Иваныч вздохнул. Ивашутин махнул на него рукой.
— Ой да не надо! А то мы наших ребят не прогоняли через вашу Марину…
— Почему вы так подумали?
— Да потому! Он точно идёт к намеченной цели. И цель его не материальная, а физическая. Вернее — психофизическая. Его цель был ваш институт, вот что я тебе скажу… Он как-то узнал, ещё будучи пацаном, что такие эксперименты идут и узнал, где они идут. Он ведь к нам не пошёл, хоть мы его и звали, а пошёл к тебе. Это ты у нас «экспериментатор»… Из, хрен знает кого, агентуру лепишь.
Юрий Иванович чуть не обиделся, но передумал. Ивашутин был отчасти прав, но так как он не был настоящим разведчиком, то не понимал психологических особенностей и мотивировки разведчиков нелегалов и объяснять ему нюансы этой работы было бесполезно.
— Давайте ближе к делу, — предложил Юрий Иванович.
— А я говорю, — обрадовался Пётр Иванович. — Давай.
Элли встречала меня в аэропорту. Эта паршивка прилетела не предупредив. Адрес я не скрывал, и она завалилась в дом «моей матери», как новогодний снег. Стоял канун Рождества, аэропорт, соответственно украшенный, отражался в глазах Элли праздником.
— Ах ты проказница! — Сказал я, грозя ей пальцем. — Ты ломаешь Британские устои. Разве принято в лучших домах Лондона и Парижа, приличной девушке бросаться сломя голову за тридевять земель.
Элли захлопала глазами, не разобравшись в моих метафорах, потом ткнула меня кулачком в живот.
— Ну тебя, умник. Где ты видишь здесь Парижскую девушку?
Она прильнула ко мне своим хрупким тельцем и повисла на шее.
— Э-э-э… — Сказал я. — Меня сейчас арестуют за порнографию. Я же в коротких шортах.
Она скользнула одной рукой между нами, и я вынужден был прижаться к ней ещё ближе, чтобы не осрамиться. Так и стояли обнявшись, пока я не «придушил» свои рецепторы.

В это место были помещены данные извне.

Organism: Lactuca sativa

Inferred computationally, by protein orthology, from the curated rice pathway; names of forms and residue numbers follow that pathway's proteins.

Steps in order:

Step 1. GA12+O2+alpha-ketoglutarate->GA15+CO2+succinate
Reaction: GA12 + O2 + 2OG -> GA15 + CO2 + SUCCA
Location: cytosol
Where:
  GA12 = gibberellin A12
  2OG = 2-oxoglutarate(2-)
  GA15 = gibberellin A15 (diacid form)
  SUCCA = succinate(2-)
Leads to: step 2

Step 2. GA15+alpha-ketoglutarate+O2->GA24+succinate+CO2+H2O
Reaction: GA15 + 2OG + O2 -> GA24 + SUCCA + CO2 + H2O
Location: cytosol
Catalysed by: gibberellin 20-oxidase, 2-oxoglutarate-dependent dioxygenase activity (EC 1.14.11)
Where:
  GA24 = gibberellin A24
  gibberellin 20-oxidase = any of Homologues of gibberellin 2-beta-dioxygenase 7 (LOC_OS07G01340.1), Homologues of oxidoreductase (LOC_OS01G09300.1)
  Homologues of gibberellin 2-beta-dioxygenase 7 (LOC_OS07G01340.1) = any of gene-LSAT_1X122260, gene-LSAT_4X58800
  Homologues of oxidoreductase (LOC_OS01G09300.1) = any of gene-LSAT_8X96901, gene-LSAT_7X26261, gene-LSAT_8X96921
Leads to: step 4, step 3

Step 3. GA24+O2+alpha-ketoglutarate->GA9+CO2+succinate
Reaction: GA24 + O2 + 2OG -> GA9 + CO2 + SUCCA
Location: cytosol
Where:
  GA9 = gibberellin A9

Step 4. GA24+O2+alpha-ketoglutarate->GA25+CO2+succinate
Reaction: GA24 + O2 + 2OG -> GA25 + CO2 + SUCCA
Location: cytosol
Where:
  GA25 = gibberellin A25

Genes (5): gene-LSAT_1X122260, gene-LSAT_4X58800, gene-LSAT_7X26261, gene-LSAT_8X96901, gene-LSAT_8X96921

These steps make up the pathway: Gibberellin biosynthesis I (non C-3, non C-13 hydroxylation)
Plant Reactome R-LSA-1119625; GO: gibberellin biosynthetic process (GO:0009686)

Parent pathway: Hormone signaling, transport, and metabolism
Pyruvate oxidation in Sinomonas atrocyanea KCTC 3377

Genome GCF_001577305.1 (Actinomycetota); 4 of 10 orthologous groups present.

- AcoB, Pyruvate/2-oxoglutarate/acetoin dehydrogenase complex, dehydrogenase (E1) component, beta subunit (COG0022; EC 1.2.4.1): SA2016_RS00695 (WP_066494295.1, 348 aa), SA2016_RS05755 (WP_084249338.1, 359 aa), SA2016_RS08010 (WP_066497181.1, 339 aa), SA2016_RS10840 (WP_066497970.1, 326 aa), SA2016_RS12310 (WP_229710949.1, 337 aa), SA2016_RS15760 (WP_066499860.1, 369 aa), SA2016_RS21590 (WP_066500971.1, 326 aa)
- AceF, Pyruvate/2-oxoglutarate dehydrogenase complex, dihydrolipoamide acyltransferase (E2) component (COG0508; EC 2.3.1.12): SA2016_RS00700 (WP_066494297.1, 80 aa), SA2016_RS00710 (WP_066494302.1, 222 aa), SA2016_RS05760 (WP_066496443.1, 77 aa), SA2016_RS08015 (WP_066497183.1, 473 aa), SA2016_RS09110 (WP_066497467.1, 593 aa), SA2016_RS10835 (WP_257125747.1, 432 aa), SA2016_RS12315 (WP_066498414.1, 109 aa), SA2016_RS12770 (WP_066498630.1, 1279 aa), SA2016_RS15755 (WP_066499858.1, 494 aa), SA2016_RS18400 (WP_066500970.1, 472 aa)
- AcoA, TPP-dependent pyruvate or acetoin dehydrogenase subunit alpha (COG1071; EC 1.2.4.1): SA2016_RS00690 (WP_218030605.1, 328 aa), SA2016_RS05750 (WP_066496441.1, 340 aa), SA2016_RS08005 (WP_066502198.1, 374 aa), SA2016_RS10845 (WP_066497972.1, 331 aa), SA2016_RS12305 (WP_229710950.1, 330 aa), SA2016_RS15765 (WP_066499862.1, 398 aa), SA2016_RS21595 (WP_066500973.1, 408 aa)
- AceE, Pyruvate dehydrogenase complex, dehydrogenase (E1) component (COG2609; EC 1.2.4.1): SA2016_RS11780 (WP_066498239.1, 913 aa), SA2016_RS16505 (WP_066500177.1, 917 aa)
Not found in this genome: PorA (COG0674), PorB (COG1013), PorG (COG1014), PorD (COG1144), PflD (COG1882), PDC1 (COG3961)
Organism: Oceanithermus profundus DSM 14977, genome GCF_000183745.1 (Deinococcota); 7 of 10 orthologous groups of one pathway present.

- AcoB, Pyruvate/2-oxoglutarate/acetoin dehydrogenase complex, dehydrogenase (E1) component, beta subunit (COG0022; EC 1.2.4.1): OCEPR_RS08835 (WP_013458374.1, 324 aa)
  N(6)-[(R)-lipoyl]-L-lysyl-[protein] + pyruvate + H(+) = N(6)-[(R)-S(8)-acetyldihydrolipoyl]-L-lysyl-[protein] + CO2
- AceF, Pyruvate/2-oxoglutarate dehydrogenase complex, dihydrolipoamide acyltransferase (E2) component (COG0508; EC 2.3.1.12): OCEPR_RS08840 (WP_013458375.1, 449 aa)
  N(6)-[(R)-dihydrolipoyl]-L-lysyl-[protein] + acetyl-CoA = N(6)-[(R)-S(8)-acetyldihydrolipoyl]-L-lysyl-[protein] + CoA
- PorA, Pyruvate:ferredoxin oxidoreductase or related 2-oxoacid:ferredoxin oxidoreductase, alpha subunit (COG0674; EC 1.2.7.1): OCEPR_RS05335 (WP_013457688.1, 648 aa), OCEPR_RS06180 (WP_013457852.1, 591 aa), OCEPR_RS08895 (WP_245544455.1, 619 aa)
  2 oxidized [2Fe-2S]-[ferredoxin] + pyruvate + CoA = 2 reduced [2Fe-2S]-[ferredoxin] + acetyl-CoA + CO2 + H(+)
- PorB, Pyruvate:ferredoxin oxidoreductase or related 2-oxoacid:ferredoxin oxidoreductase, beta subunit (COG1013; EC 1.2.7.1): OCEPR_RS05340 (WP_013457689.1, 545 aa), OCEPR_RS06175 (WP_013457851.1, 286 aa), OCEPR_RS08900 (WP_013458385.1, 307 aa)
  2 oxidized [2Fe-2S]-[ferredoxin] + pyruvate + CoA = 2 reduced [2Fe-2S]-[ferredoxin] + acetyl-CoA + CO2 + H(+)
- PorG, Pyruvate:ferredoxin oxidoreductase or related 2-oxoacid:ferredoxin oxidoreductase, gamma subunit (COG1014; EC 1.2.7.1): OCEPR_RS05335 (WP_013457688.1, 648 aa), OCEPR_RS06180 (WP_013457852.1, 591 aa), OCEPR_RS08895 (WP_245544455.1, 619 aa)
  2 oxidized [2Fe-2S]-[ferredoxin] + pyruvate + CoA = 2 reduced [2Fe-2S]-[ferredoxin] + acetyl-CoA + CO2 + H(+)
- AcoA, TPP-dependent pyruvate or acetoin dehydrogenase subunit alpha (COG1071; EC 1.2.4.1): OCEPR_RS08830 (WP_013458373.1, 369 aa)
  N(6)-[(R)-lipoyl]-L-lysyl-[protein] + pyruvate + H(+) = N(6)-[(R)-S(8)-acetyldihydrolipoyl]-L-lysyl-[protein] + CO2
- PorD, Pyruvate:ferredoxin oxidoreductase or related 2-oxoacid:ferredoxin oxidoreductase, delta subunit (COG1144; EC 1.2.7.1): OCEPR_RS05340 (WP_013457689.1, 545 aa)
  2 oxidized [2Fe-2S]-[ferredoxin] + pyruvate + CoA = 2 reduced [2Fe-2S]-[ferredoxin] + acetyl-CoA + CO2 + H(+)
Not found in this genome: PflD (COG1882), AceE (COG2609), PDC1 (COG3961)

Pathway or system: Pyruvate oxidation.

Декабрь в Мельбурне один из самых жарких месяцев в году, и мы целыми днями пропадали на пляже Алтона, установив там палатку. Вода в Тасмановом море особо тёплой никогда не бывает и мы спасались в нём от жары плавая в маске с трубкой и ластах. Мы вступили в «клуб любителей рыбной ловли» и охотились с острогами на небольших местных рыбёшек.
— Отличная у тебя маман, — как-то сказала Элли. — С ней удивительно легко. И вы с ней… совсем по-дружески. Мои предки не такие. Столько шума устроили, когда я уезжала.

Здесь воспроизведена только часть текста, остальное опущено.